------ THE DATA ------

Paper: PMC11391487
Source: Rummagene, which extracts columns of genes from supplementary tables. Genes are given as human symbols even where the study used another organism, and not in the table's order.

Column: Table_6.XLS-celltypetop100-Unnamed_7
Genes (553): KLRB1, COL12A1, SERPINH1, ACTA2, BGN, KRT20, HERPUD1, CD3E, CD24, PPP1R1B, C1S, AEBP1, ICOS, CTSZ, CTSS, RGS1, TMEM176B, ANXA2, TMC5, LILRB2, TMEM176A, COXFA4L3, MYL9, ARHGDIB, IL7R, NOTCH3, RARRES2, FCN1, PLAT, CD14, IGFBP3, CD40, STARD10, RRBP1, ADIRF, CCL4, ITGA6, HYAL2, F2RL3, COL4A1, CYYR1, POU2F2, CCL2, LGALS3BP, SSR4, TSC22D1, KDR, PPP1R14A, FCGR3A, VIM, CFH, GRN, GDF15, BATF, GIMAP4, CD248, FTH1, C3, DSTN, POSTN, INSR, SPON2, UACA, SCML4, ACTG2, TIMP1, CALD1, MUC3A, GIMAP7, LGMN, CYP3A5, NPC2, LAT, DUSP2, RNASE1, COL4A2, CCL5, LAMA4, S100A4, CD83, NAPSA, IFI30, HCK, DSP, STOM, SERPINE1, PLVAP, CSTB, CFD, HMOX1, CAVIN1, ADGRL4, MMP11, MT2A, CRIP2, KLRD1, HLA-DPA1, TMPRSS4, CD19, CD9, GZMK, FCGBP, IFITM1, IFITM3, CCL4L2, C1QC, SELENOM, CD8A, TFF1, HLA-A, DNAJB1, GLUL, NR4A1, DCN, CCN2, CD3D, DKK3, WWTR1, ITM2B, BTK, TIGIT, CD3G, TPM2, SPARCL1, TNFRSF13B, CD8B, TPM4, C1QB, PODXL, FBLN1, CXCL14, BLNK, COL14A1, MT1G, TAGLN, SPP1, EMILIN1, SMIM14, ITM2A, ZFP36, APOD, CAPG, HLA-DRB5, CD34, VCAN, ISLR, CDH5, ENPP2, COL6A3, CXCR6, PHGR1, GMDS, UBE2J1, ICAM1, GPX2, DPEP1, RNF43, RGS5, PPDPF, PRKCH, GPM6B, SFN, PLEK, CYBB, GZMM, AIF1, IGFBP6, PHACTR1, CXCL2, ST6GAL1, ETS1, ARHGAP29, MYH14, FCER2, PLAC9, PIK3IP1, TXN, MS4A7, CTSB, SERPING1, ELF3, JCHAIN, S100A8, SFRP2, AGR2, CPVL, CLDN5, HLA-DPB1, CLDN3, CEACAM5, COL3A1, COL15A1, FLNA, NKG7, POLD4, THBS1, SERPINA1, BANK1, A2M, HSPA6, FXYD3, CRYAB, NRXN1, LMNA, CTSK, TMEM54, CD59, SIRPG, PRF1, PTPRC, LTBP4, AFF3, HLA-DRB1, CALCRL, KRT8, SPINT2, ESAM, DUSP23, CXCL12, BCL2A1, COL1A2, CD96, SNX2, B2M, GPX3, NIBAN3, NNMT, PECAM1, PDZK1IP1, IGSF6, ADAM28, FAM3D, MMP12, HLA-B, NRP1, FYB1, MZB1, MT-ND4, PCOLCE, SYTL3, FXYD1, LAMB1, HLA-DQA2, CAV1, CD79A, WFDC2, FABP5, COL6A2, FCGRT, SH2D2A, FXYD5, CKB, CD6, TGFBR2, FTL, CCL3L1, HCST, COL6A1, MFAP2, IER3, TSPAN1, HSPA8, PDLIM1, ASS1, H1-0, S100B, TRAT1, EDNRA, VWA1, DUSP4, STAG3, CD37, HSPB1, MEF2C, MUC12, BCAM, TIMP3, LCN2, RGCC, EVL, HSPA1A, PLAAT4, SWAP70, CD2, CTHRC1, CSRP2, CD7, APP, RAB31, MS4A1, LYZ, NCF1, SPI1, LOC102723407, SPTBN1, CAMK4, FRZB, SLC12A2, CLU, C5AR1, RALGPS2, SYNGR2, PERP, LCP2, LEPROTL1, CNN3, CXCL1, S100A9, PMP22, RGS10, SELPLG, CTSD, EPCAM, CLDN4, HSPG2, CTSL, S100A11, FKBP1A, EREG, GZMB, COL18A1, CAVIN2, HLA-DRA, CD247, GNG7, FPR1, MUC4, LGALS4, DERL3, HLA-DOB, COL5A1, MYLK, KLF4, CXCL3, SMIM22, CD72, CXCR5, SOX9, EHD2, FABP1, APOE, PRSS23, GJA4, RAMP3, ALOX5AP, IFI27, CEACAM6, CD93, KRT19, VWF, HLA-DQA1, SARAF, F2R, SRGN, MYH11, G0S2, ACP5, SLA, KRT18, EGFL7, CST7, NHERF2, AGT, CTSW, CTLA4, KLF5, CTSH, SPARC, ATP1B1, HLA-DMB, LGALS1, TYMP, TM4SF1, LYN, CD63, PHLDA2, CD68, VPREB3, CLDN7, IGLL5, PALLD, LAT2, PLAUR, HVCN1, TCL1A, ARHGAP24, FCRLA, AQP1, MFGE8, MXRA5, CAVIN3, S100A14, NFIB, PPP1R2, TNFRSF13C, CST3, FLT1, S100A6, FCER1G, CEBPD, ENG, BASP1, TNFRSF17, MCAM, IL1B, CREM, FKBP5, PSAP, CD40LG, CD74, MT-ND2, CCL3, MUC2, MDK, APOC1, C1QA, IGFBP7, LST1, RAC2, POU2AF1, PDK4, GNG11, SELENOP, ITK, LY9, FILIP1L, MXRA8, NID1, CD79B, RNF130, CYSTM1, OLFM4, ACTN4, GSN, BACH2, ITGB1, GSTP1, ANXA1, TYROBP, SULF1, LY86, SPINK4, BLK, THY1, F3, LAPTM5, LCK, SOCS1, MS4A6A, PDPN, LGALS3, MMP2, RORA, ZAP70, GMFG, EPAS1, SERPINF1, SEC11C, FN1, TPM1, GEM, CCDC80, CLEC14A, CSF1R, NFKBIA, SOX4, HEG1, SELENBP1, ADAMTS1, HLA-DQB1, CD5, FSTL1, PYCARD, FYN, ABRACL, MYO1B, ADAMDEC1, FGL2, NPDC1, MAP1B, PTGER4, IGFBP5, GNLY, HTRA1, ID3, NAMPT, SPOCK2, CCDC85B, TSPAN8, SLCO2A1, CCN1, MGP, PLPP1, HLA-DMA, ITGA1, NUPR1, ADAM15, CD22, ANXA5, IRF8, FCGR2A, IGFBP4, PCK1, LRP1, PDGFRA, MAFB, LHFPL6, S100P, MNDA, CYBA, ASAH1, REG1A, RNASE6, IL1RN, CSRP1, SAT1, REG4, CD36, SPINK1, TCF4, S1PR1, SOD2, GATA3, S100A10, SOD3, RAB13, COL1A1, SKAP1, MT1E, PTMS, ACKR1, CXCL8, COXFA4L2, PTPRB, TFF3, LUM, ID1, PDGFRB, IL32, CITED2, C1R, PIGR, PLA2G2A, OXNAD1, COL5A2, LDHB, GZMA, MT1M, MFAP4, KLF2, RAMP2, CD320, TNFAIP3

------

→ **WORK ITEM**
Repeat the data word for word, starting at its first line and stopping after the line that contains "Column: Table_6.XLS-celltypetop100-Unnamed_7".

→ **FINAL ANSWER**
Paper: PMC11391487
Source: Rummagene, which extracts columns of genes from supplementary tables. Genes are given as human symbols even where the study used another organism, and not in the table's order.

Column: Table_6.XLS-celltypetop100-Unnamed_7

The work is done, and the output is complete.